After the 2020 census—with the GOP still holding legislative majorities and NC gaining a US House seat—the state Supreme Court not only ruled their maps unconstitutional, but also imposed maps drawn by a nonpartisan master. And, following that experiment in actual democracy, the Congressional delegation elected by the citizens of North Carolina constituted seven Democrats and seven Republicans, almost perfectly reflecting the distribution of votes in the state: 47.5% for Democratic candidates, 52.5% for Republicans. That split similarly reflected the 3-3-3 division of the state’s electorate in 2022:

  • 2,495,097 or 34%, were registered Democratic;
  • 2,221,179 or 30%, were registered Republican; and
  • 2,637,581 or 36%, were registered Unaffiliated;
  • 50,511 or 0.7% were registered to another party.

The unaffiliated voters split evenly between the two main parties in their voting patterns.

Change the Court, Change the Rules

But in the 2022 election, Republican candidates gained control of the NC Supreme Court. In an unprecedented move, the Court’s new majority decided—following the reasoning of the US Supreme Court—that what mattered was not the meaning of the Constitution but the political affiliation of the justices. So they “revisited” a case decided less than a year before as a way to overturn their predecessors’ ruling.

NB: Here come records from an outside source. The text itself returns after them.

80. Gamma-glutamylcysteine synthetase (GLUCYS), EC 6.3.2.2
   ATP + L-Glutamate + L-Cysteine → ADP + Phosphate + H+ + Gamma-L-Glutamyl-L-cysteine  (cytosol)
   Genes: G_PA14_68730

81. Glutathione synthetase (GTHS), EC 6.3.2.3
   ATP + Glycine + Gamma-L-Glutamyl-L-cysteine → ADP + Phosphate + H+ + Reduced glutathione  (cytosol)
   Genes: G_PA14_05310

82. Glutamyl-tRNA synthetase (GLUTRS), EC 6.1.1.-, 6.1.1.17, 6.1.1.24
   ATP + L-Glutamate + TRNA (Glu) → AMP + Diphosphate + L-Glutamyl-tRNA(Glu)  (cytosol)
   Genes: G_PA14_23560

83. Glutamyl-tRNA reductase (GLUTRR), EC 1.2.1.70
   H+ + NADPH + L-Glutamyl-tRNA(Glu) → NADP+ + L-Glutamate 1-semialdehyde + TRNA (Glu)  (cytosol)
   Genes: G_PA14_61710

84. Glutamate-1-semialdehyde aminotransferase (G1SAT), EC 5.4.3.8
   L-Glutamate 1-semialdehyde ⇌ 5-Amino-4-oxopentanoate  (cytosol)
   Genes: G_PA14_12390

85. Porphobilinogen synthase (PPBNGS), EC 4.2.1.24
   2 5-Amino-4-oxopentanoate → 2 H2O + H+ + Porphobilinogen  (cytosol)
   Genes: G_PA14_69240

86. Hydroxymethylbilane synthase (HMBS), EC 2.5.1.61, 4.3.1.8
   H2O + 4 Porphobilinogen → 4 Ammonium + Hydroxymethylbilane  (cytosol)
   Genes: G_PA14_69450

87. Uroporphyrinogen-III synthase (UPP3S), EC 4.2.1.75
   Hydroxymethylbilane → H2O + Uroporphyrinogen III  (cytosol)
   Genes: G_PA14_69440

88. Uroporphyrinogen methyltransferase (UPP3MT), EC 2.1.1.107, 1.3.1.76, 4.99.1.4
   2 S-Adenosyl-L-methionine + Uroporphyrinogen III → H+ + 2 S-Adenosyl-L-homocysteine + Dihydrosirohydrochlorin  (cytosol)
   Genes: G_PA14_30340 or G_PA14_41563

89. Sirohydrochlorin dehydrogenase (NAD) (SHCHD2), EC 1.3.1.76, 2.1.1.107, 4.99.1.4
   NAD+ + Dihydrosirohydrochlorin → H+ + NADH + Sirohydrochlorin  (cytosol)
   Genes: G_PA14_30340

90. Sirohydrochlorin ferrochelatase (SHCHF), EC 4.99.1.4, 1.3.1.76, 2.1.1.107
   Fe2+ + Sirohydrochlorin → 3 H+ + Siroheme  (cytosol)
   Genes: G_PA14_30340

91. Uroporphyrinogen decarboxylase (uroporphyrinogen III) (UPPDC1), EC 4.1.1.37
   4 H+ + Uroporphyrinogen III → 4 CO2 + Coproporphyrinogen III  (cytosol)
   Genes: G_PA14_66550

92. Coproporphyrinogen oxidase (O2 required) (CPPPGO), EC 1.3.3.3
   O2 + 2 H+ + Coproporphyrinogen III → 2 H2O + 2 CO2 + Protoporphyrinogen IX  (cytosol)
   Genes: G_PA14_00280

93. Oxygen Independent coproporphyrinogen-III oxidase (CPPPGO2), EC 1.3.98.3, 1.3.99.22
   2 S-Adenosyl-L-methionine + Coproporphyrinogen III → 2 CO2 + 2 5'-Deoxyadenosine + 2 L-Methionine + Protoporphyrinogen IX  (cytosol)
   Genes: G_PA14_44470

94. 5'-deoxyadenosine nuclosidase (5DOAN)
   H2O + 5'-Deoxyadenosine → 5'-deoxyribose + Adenine  (cytosol)

95. 2-octaprenyl-6-methoxyphenol hydroxylase (OMPHHX), EC 1.14.13.-
   0.5 O2 + 2-Octaprenyl-6-methoxyphenol → 2-Octaprenyl-6-methoxy-1,4-benzoquinol  (cytosol)
   Genes: G_PA14_68980

96. 2-Octaprenyl-6-methoxy-benzoquinol methylase (OMBZLM), EC 2.1.1.201, 2.1.1.163
   S-Adenosyl-L-methionine + 2-Octaprenyl-6-methoxy-1,4-benzoquinol → H+ + S-Adenosyl-L-homocysteine + 2-Octaprenyl-3-methyl-6-methoxy- 1,4-benzoquinol  (cytosol)
   Genes: G_PA14_66900

97. 2-Octaprenyl-3-methyl-6-methoxy-1,4-benzoquinol hydroxylase (OMMBLHX), EC 1.14.13.-
   0.5 O2 + 2-Octaprenyl-3-methyl-6-methoxy- 1,4-benzoquinol → 2-Octaprenyl-3-methyl-5-hydroxy-6-methoxy-1,4-benzoquinol  (cytosol)
   Genes: G_PA14_08400 or G_PA14_68955

98. 3-Dimethylubiquinonol 3-methyltransferase (DMQMT), EC 2.1.1.64, 2.1.1.222
   S-Adenosyl-L-methionine + 2-Octaprenyl-3-methyl-5-hydroxy-6-methoxy-1,4-benzoquinol → H+ + S-Adenosyl-L-homocysteine + Ubiquinol-8  (cytosol)
   Genes: G_PA14_23220

99. Adenosylcobyric acid synthase (glutamine-hydrolysing) (ADCYRS), EC 6.3.5.10
   4 ATP + 4 H2O + 4 L-Glutamine + Adenosyl cobyrinate diamide → 4 ADP + 4 L-Glutamate + 4 Phosphate + 4 H+ + Adenosylcobyric acid  (cytosol)
   Genes: G_PA14_47690

100. ISC [4Fe-4S] Transfer (I4FE4ST)
   4 H+ + IscU with bound [4Fe-4S] cluster → [4Fe-4S] iron-sulfur cluster + IscU scaffold protein  (cytosol)
   Genes: G_PA14_14750 and G_PA14_14740

101. Lipoate synthase (LIPOS), EC 2.8.1.8
   H+ + NAD+ + 2 S-Adenosyl-L-methionine + [4Fe-4S] iron-sulfur cluster + Octanoate (protein bound) → NADH + 2 5'-Deoxyadenosine + 2 L-Methionine + 2 Fe2+ + [2Fe-2S] iron-sulfur cluster + Lipoate (protein bound)  (cytosol)
   Genes: G_PA14_12130

102. Biotin synthase (BTS5), EC 2.8.1.6
   S-Adenosyl-L-methionine + Dethiobiotin + [2Fe-2S] iron-sulfur cluster → H+ + 5'-Deoxyadenosine + L-Methionine + Biotin + [2Fe-1S] desulfurated iron-sulfur cluster  (cytosol)
   Genes: G_PA14_06500

103. ISC [2Fe-2S] regeneration (I2FE2SR), EC 2.8.1.7
   IscU scaffold protein + [2Fe-1S] desulfurated iron-sulfur cluster + IscS with bound sulfur → 4 H+ + IscU with bound [2Fe-2S] cluster + IscS sulfur acceptor protein  (cytosol)
   Genes: (G_PA14_14730 or G_PA14_37830) and G_PA14_14740

104. ISC Cysteine desulfuration (ICYSDS), EC 2.8.1.7
   L-Cysteine + IscS sulfur acceptor protein → L-Alanine + IscS with bound sulfur  (cytosol)
   Genes: G_PA14_14730 or G_PA14_37830

105. 8-amino-7-oxononanoate synthase (AOXSr), EC 2.3.1.47
   H+ + L-Alanine + Pimeloyl-CoA ⇌ CoA + CO2 + 8-Amino-7-oxononanoate  (cytosol)
   Genes: G_PA14_06510

106. Adenosylmethionine-8-amino-7-oxononanoate transaminase (AMAOTr), EC 2.6.1.62
   S-Adenosyl-L-methionine + 8-Amino-7-oxononanoate ⇌ 7,8-Diaminononanoate + S-Adenosyl-4-methylthio-2-oxobutanoate  (cytosol)
   Genes: G_PA14_05460

107. Dethiobiotin synthase (DBTS), EC 6.3.3.3
   ATP + CO2 + 7,8-Diaminononanoate → ADP + Phosphate + 3 H+ + Dethiobiotin  (cytosol)
   Genes: G_PA14_06570

108. ISC [2Fe-2S] Synthesis II (I2FE2SS2), EC 2.8.1.7
   FADH2 + 2 Fe2+ + IscU with bound [2Fe-2S] cluster + 2 IscS with bound sulfur → 6 H+ + FAD + 2 IscS sulfur acceptor protein + IscU with two bound [2Fe-2S] clusters  (cytosol)
   Genes: G_PA14_14730 and G_PA14_14740

109. ISC [2Fe-2S] Transfer (I2FE2ST)
   4 H+ + IscU with bound [2Fe-2S] cluster → IscU scaffold protein + [2Fe-2S] iron-sulfur cluster  (cytosol)
   Genes: G_PA14_14750 and G_PA14_14740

To no one’s surprise, the five Republicans on the Court voted unanimously in favor of their fellow partisans in the legislature. (Despite widespread calls to recuse himself, one member of the Court, the son of the Senate majority leader, voted in favor of his father’s position.) And this time, the legislature drew a brand-new district tailored to fit the needs of the Speaker of the House, Tim Moore, who wants a promotion to Congress (following in the footsteps of his predecessor, Thom Tillis).

52% v. 79%

Meanwhile, in order to revert to their avowed belief that winning 52% of the statewide vote entitles Republicans to 71% or even 79% of our representatives in Congress—that is, 10 or even 11 of the state’s 14 districts—the new maps are so highly gerrymandered that, in spite of state law requiring counties to remain together wherever possible, nearly every major county in NC is split into at least two districts.

Sen. Warren Daniel, who represents parts of Buncombe, noted proudly that the new district maps would place 97.8% of mostly Democratic Black Mountain (pop. 8,502) into the new Tim Moore district. That will remove 9% of Buncombe County’s voters without making any difference to the 150,000 Republican voters in District 14. In other words, their votes won’t count at all.

Similarly, 83.9% of more conservative Montreat will go into the 11th District, thus turning the Asheville-Buncombe County electorate less blue (benefiting Republican Chuck Edwards) while even further minimizing the likelihood of a Democrat winning there.

Cracking and Packing

The maps have been widely criticized by Democrats and redistricting reform groups, and more lawsuits are likely. Much of the statewide gerrymandering has split up largely Black cities such as Greensboro, High Point, Winston-Salem, and Fayetteville. For example, a large proportion of Greensboro’s Black voters will be dispersed into Virginia Foxx’s deeply red, rural district that runs along the Virginia border.

Packing as many Black voters as possible into one district, and dispersing other minority voters into numerous conservative, primarily white districts, has long been a way to dilute the value of minority voters. It’s called “cracking and packing,” and in Wikipedia’s definition, “The manipulation may involve “cracking” (diluting the voting power of the opposing party’s supporters across many districts) or “packing” (concentrating the opposing party’s voting power in one district to reduce their voting power in other districts).

It’s now the tried-and true method of Republicans with their 30% minority of registered voters in the state—at the expense of the majority (36% Independents, 34% Democrats). Black Mountain Mayor Mike Sobol, a Democrat elected on a nonpartisan basis, called the redistricting plans “a continuation of the fraud.”

Watch for more lawsuits to be filed, not just by Democrats, but by other groups of voters who—unlike Republicans—actually believe in democracy.